Hannover (dpa) – Über Alfred Gislason muss man nicht viele Worte machen. Der 60 Jahre alte Isländer gilt als Trainer-Ikone im Handball – und soll nun die deutsche Nationalmannschaft endlich wieder zu Medaillen führen.
Und doch gibt es erhöhten Redebedarf, wenn der Deutsche Handballbund den langjährigen Erfolgscoach heute (11.30 Uhr) in Hannover offiziell als Nachfolger von Christian Prokop vorstellt. Denn die Trennung vom bisherigen Bundestrainer hat neben Prokop auch die Mannschaft kalt erwischt.
«Es überrascht mich natürlich, weil die Frage während des Turniers ausgeräumt wurde», sagte Kreisläufer Jannik Kohlbacher von den Rhein-Neckar Löwen über das am 6. Februar vom DHB-Präsidium verkündete Aus für Prokop. Neben den Nationalspielern erwartet auch Teammanager Oliver Roggisch von der Verbandsspitze eine schlüssige Erklärung für die Trennung.
Immerhin hatte die DHB-Führung Prokop am Ende der EM noch demonstrativ den Rücken gestärkt – obwohl das deutsche Team mit Platz fünf erneut das Medaillenziel verpasst hatte. «Dazu passt die Handlungsweise nun gar nicht», sagte Weltmeister Christian Schwarzer der «Pforzheimer Zeitung».
Auch Meistertrainer Maik Machulla von der SG Flensburg-Handewitt konnte den Schritt nicht nachvollziehen. «Es kommt für mich sehr überraschend, weil ich finde, dass Christian bei der EM ein gutes Ergebnis erzielt und die Mannschaft gezeigt hat, dass sie lebt und Moral hat», sagte Machulla. «Ich hätte ihm auch zugetraut, die Mannschaft zu Olympia zu führen.»
Für Kapitän Uwe Gensheimer war die Nachricht ein Schock – und auch seine Teamkollegen wurden von dem Trainer-Beben überrascht. «Christian hat einen guten Job gemacht und war bei den Spielern sehr beliebt. Wir haben uns echt wohl gefühlt», beschrieb Rückraumspieler Julius Kühn von der MT Melsungen das Verhältnis zwischen Prokop und der Mannschaft.
EM-Shootingstar Timo Kastening schickte am Sky-Mikrofon sogar einen Dank an den 41-Jährigen. «Christian hat es mir ermöglicht, mein erstes Turnier zu spielen.
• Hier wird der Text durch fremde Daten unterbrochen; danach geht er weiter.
Johanson-Blizzard syndrome
Caenorhabditis elegans, Alliance of Genome Resources disease annotations

A syndrome that involves abnormal development of the pancreas, nose and scalp, with mental retardation, hearing loss and growth failure. It is inherited in an autosomal recessive manner.

Identifier: DOID:14694
Synonyms: ectodermal dysplasia-exocrine pancreatic insufficiency; JBS; malabsorption-ectodermal dysplasia-nasal alar hypoplasia; nasal alar hypoplasia, hypothyroidism, pancreatic achylia, and congenital deafness; nasal alar hypoplasia, hypothyroidism, pancreatic achylia, congenital deafness
Parent terms: is a autosomal recessive disease; is a sensorineural hearing loss; is a imperforate anus; is a intellectual disability; is a exocrine pancreatic insufficiency; is a hypothyroidism; is a ectodermal dysplasia; is a syndrome; is a Growth Disorders
Evidence codes: IEA electronic annotation

Associated genes (1):
- ubr-1 (E3 ubiquitin-protein ligase ubr-1): implicated via orthology, IEA based on UBR1 (Hsa), Ubr1 (Mmu)
Organism: Homo sapiens
Source: miEAA, NPInter precursor

microRNAs (2):
hsa-mir-6838, hsa-mir-107

microRNA set: DUSP19
Prevention of phagosomal-lysosomal fusion
Homo sapiens, Harmonizome dataset Reactome Pathways 2024

Link: https://reactome.org/PathwayBrowser/#/R-HSA-9636383
Set type: pathway
Association: protein-pathway associations from curated pathways
Measurement: association by literature curation

Genes (9):
- RPS27A (ribosomal protein S27a)
- HGS (hepatocyte growth factor-regulated tyrosine kinase substrate)
- RAB5A (RAB5A, member RAS oncogene family)
- VPS33B (VPS33B late endosome and lysosome associated)
- RAB7A (RAB7A, member RAS oncogene family)
- UBB (ubiquitin B)
- UBA52 (ubiquitin A-52 residue ribosomal protein fusion product 1)
- CORO1A (coronin 1A)
- UBC (ubiquitin C)
# divalent inorganic cation transmembrane transporter activity (GO:0072509)

Organism: Saccharomyces cerevisiae
Source: YeastEnrichr library GO Molecular Function 2018
Set type: genes annotated to a Gene Ontology molecular function

Genes (16):
- COT1 (metal cation transporter COT1)
- ATX2 (Mn(2+) transporter ATX2)
- ZRT1 (high-affinity Zn(2+) transporter ZRT1)
- ZRT3 (Zn(2+) transporter ZRT3)
- MRS2 (Mrs2p)
- ZRT2 (low-affinity Zn(2+) transporter ZRT2)
- ZRC1 (Zn(2+) transporter ZRC1)
- MNR2 (putative Mg(2+) transporter MNR2)
- BPT1 (ATP-binding cassette bilirubin transporter BPT1)
- MME1 (Mme1p)
- MFM1 (Mfm1p)
- ZRG17 (Zn(2+) transporter ZRG17)
- GDT1 (putative ribosome biosynthesis protein GDT1)
- MSC2 (metal cation transporter MSC2)
- CCC1 (Ccc1p)
- YKE4 (Zn(2+) transporter YKE4)
cyp17
Homo sapiens, Harmonizome dataset GeneRIF Biological Term Annotations

Set type: biological term
Association: gene-biological term associations from literature-supported statements describing functions of genes
Measurement: association by literature curation

Genes (31):
AR, BRCA1, COMT, CTBP1, CTBP2, CYP11A1, CYP17A1, CYP19A1, CYP1A1, CYP1B1, DGKQ, DUSP1, EGFR, ESR1, ESR2, FDX1, FOXL2, GLO1, GSTP1, HSD17B1, KLK3, NFIC, NR4A1, NR5A1, PIAS1,
PON1, PSMC3IP, SHBG, SMAD3, SREBF1, UBE2I
# ZNF805 (zinc finger protein 805)

Organism: Homo sapiens
Source: ChEA3 tissue library, other lower GI
Content: genes co-expressed with the factor in samples of this tissue

Co-expressed genes (300):
GPATCH2L, ZNF462, WDR7, ZNF460, RIC1, NBEA, RP11-1023L17.1, TAOK1, STXBP4, RBM15, USP31, DMXL2, STXBP5, RP5-1021I20.4, CSNK1A1, TULP4, TTBK2, TET1, ZMYM4, NIN, ERCC6L2, ARID2, ARHGAP42, COL19A1, PARP8,
ZNF792, CREB1, ZRANB1, EPB41L5, RBM12B, ZNF124, CECR7, RLF, ARIH1, AKR1B15, PPP2R2B, SMG1P2, ZNF484, DGKG, ANKRD20A19P, BIRC6, PHF20L1, PUS7L, MCM9, KLHL11, DMXL1, ZNF417, CH17-472G23.4, CEP170, ZNF587B,
ZNF808, ATP10D, RP11-453N18.1, NRIP1, LRIG2, AC092881.1, MYCBP2, WRN, ZNF280D, NOTCH2NLA, ZBED6, DIAPH2, RP11-536C10.3, USP6NL, EIF2AK3, ACVR2A, SMAD2, NUP133, MGA, ZNF28, SLC8A1, TASOR2, SBF2, HERC1, PIAS2,
USP34, ZKSCAN2, TET2, RNF169, CNTN4, IGFL4, CCSAP, LCORL, DICER1, STX6, RICTOR, ERVFRD-1, TAF1, NAB1, ZNF451, HDAC9, ZNF322, FBXW11, ZNF780A, ASXL3, ATAD2B, RASGRP1, RLIM, TESPA1, RALGAPA1,
MYO9A, SMG1P6, TPH2, UBE3A, RP11-9J18.1, ZNF407, FER, PTEN, BLTP1, AC000367.1, ERCC6, ZNF81, DISC1, ARHGAP5, UNC80, ZNF543, ANKEF1, CCDC88A, GPR63, RPL7P25, PIK3C3, FBXL4, MLLT10, SCAF8, HMBOX1,
MED13, ASH1L, PDK1, FBXO25, B4GALNT2, ADAM20, UHRF2, LCOR, UBR1, DDHD1, ZNF638, FRMD5, NEGR1, UBR3, CEP192, EHBP1, BRWD1, HEATR5A, RTTN, MTAP, CDC42EP3P1, STAG1, TATDN1P1, ZBTB37, ZNF644,
ZSCAN20, TMF1, GNAI3, SMG1P3, AHCTF1, RIF1, INO80D, RAPGEF6, ZFYVE9, MKLN1, GADL1, SETX, ATP7A, ARK2N, RP11-815J4.6, ZNF134, NF1, CLASP2, SMURF2, ATF7IP, TTN, CPLANE1, SMCHD1, AL023806.1, WDR89,
PPP6R3, POU2F1, HYCC2, DYNC2H1, ZNF649, AKT3, ZNF254, DYRK1A, CH17-64J14.4, ZC3H11D, RC3H1, GNB4, CDC42BPA, SNX18P3, HDX, ZNF717, BMS1P17, KNOP1P2, ATE1, ZNF141, CC2D2B, ZNF571, RPS26P21, DSE, RP11-484L7.1,
IL1RAP, ZNF148, ZZZ3, ICE1, PTPRG, DHX57, TAS2R30, DYNAP, TAS2R15P, N4BP2, ZNF614, LRRC8C, LHX4, ZNF518B, TANC2, BLTP3B, PEX1, ZFP90, SCART1, MAP3K1, ZCCHC7, UVRAG, ZNF140, ARHGAP11B, LIN7C,
MORC3, BBS9, C3orf38, PRDM7, NCBP1, USP37, RAB3GAP2, TUBGCP3, RO60, LRP6, TRIP11, ALMS1, ZNF780B, SMG1, SMG1P1, MCTP2, ZNF736, ITPR2, ARHGAP28, TOGARAM1, ZNF845, ANAPC1, ZNF286A, PGGT1B, ZBTB44,
ZNF594, SCG3, ZNF782, BEND3, ATP5F1AP10, TAS2R46, AQR, FTH1P25, IGSF5, TSC22D2, MOB1A, HECTD1, PRKG1, EXOC6B, DST, MFAP3, MDN1, ASCC3, ZNF518A, TRIP12, ZFX, ANKRD6, EPC2, IFT70A, ALG10,
PHB1P12, BRD10, CYB5R4, RGPD8, RNF217, SNX13, PRDM5, AP000705.8, HLA-DPB2, OBI1, TAS2R64P, OTULIN, ADGRL3, SETMAR, DENND4C, SPG11, SNRK, MBD5, PHF3, PTPN4, HLA-L, METTL15, CAPS2, DDX18P1, ZNF678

Dafür werde ich immer dankbar bleiben», sagte der Rechtsaußen von der TSV Hannover-Burgdorf. «Aber bei einem Trainer entscheiden immer die Vorgesetzten und nicht die Mannschaft. Das hat man dann zu akzeptieren. Ich kann jetzt nur nach vorne gucken.»
Und die Zukunft heißt Alfred Gislason. Der Isländer muss sich schnell in seinen neuen Job einarbeiten, denn schon Mitte April steht in Berlin die Olympia-Qualifikation gegen Schweden, Slowenien und Algerien an. Für das Tokio-Ticket muss die DHB-Auswahl bei dem Turnier mindestens Zweiter werden.
«Alfred ist eine Trainer-Legende. Ich glaube, er wird das sehr, sehr gut machen», sagte Melsungens Nationalspieler Kai Häfner. Ähnlich sieht es Machulla: «Alfred ist jemand, der unglaubliche Erfahrung hat und weiß, wovon er redet. Das ist gut für die Mannschaft.»